And there this eve some reasoning, I opine,
(For all may err) a weighty theme upon,
May not be deemed amiss.

It was the first intention of the author to have drawn the materials of the conversation in the text from the controversy between Williams and Cotton; but, on examination, he was satisfied that it was not suited to a performance of this kind. This controversy originated as follows: A prisoner (one who was doubtless suffering for heretical opinions) addressed a letter to a Mr. Hall, in which he discussed and argued against the right of government to persecute for matters of conscience. Hall sent this letter to Mr. Cotton, who answered it. Hall, dissatisfied with the answer, transmitted it to Williams.
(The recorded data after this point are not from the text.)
Reaction: O-eicosanoyl-(R)-carnitine (MNXM1364041) [side 1] = O-eicosanoyl-(R)-carnitine (MNXM1364041) [side 2]
Mass and charge balanced. Transport between compartments.
Compounds:
- O-eicosanoyl-(R)-carnitine (MNXM1364041; chebi:84645), C27H53NO4, charge 0, SMILES CCCCCCCCCCCCCCCCCCCC(=O)O[C@H](CC(=O)[O-])C[N+](C)(C)C

The same reaction in each source database:
- BiGG: Arachidyl carnitine [mitochondrion] = Arachidyl carnitine [cytosol]
- VMH: arachidyl carnitine [cytosol] => arachidyl carnitine [mitochondrion]

Names: Transport into the mitochondria (carnitine)

Source identifiers: BiGG ARACHCRNt, VMH ARACHCRNt
MetaNetX MNXR95916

In the hands of Williams it remained some time; for he was struggling with all the difficulties incident to his situation at Providence. He however composed a reply to Cotton's answer, which he entitled the Bloody Tenent. He says it was written whilst engaged at the hoe and oar, toiling for bread—whilst attending on Parliament—in a change of rooms and places; in a variety of strange houses; sometimes in the field, in the midst of travel; where he had been forced to gather and scatter his loose thoughts and papers. And, certainly, considering the circumstances in which it was composed, it is a work calculated to increase our admiration of the man. The Bloody Tenent, together with Mr. Cotton's answer to the prisoner's letter, was published in London, at a time when his Puritan brethren in England were addressing him and others in Massachusetts, with most earnest remonstrances against their cruel persecutions of other denominations.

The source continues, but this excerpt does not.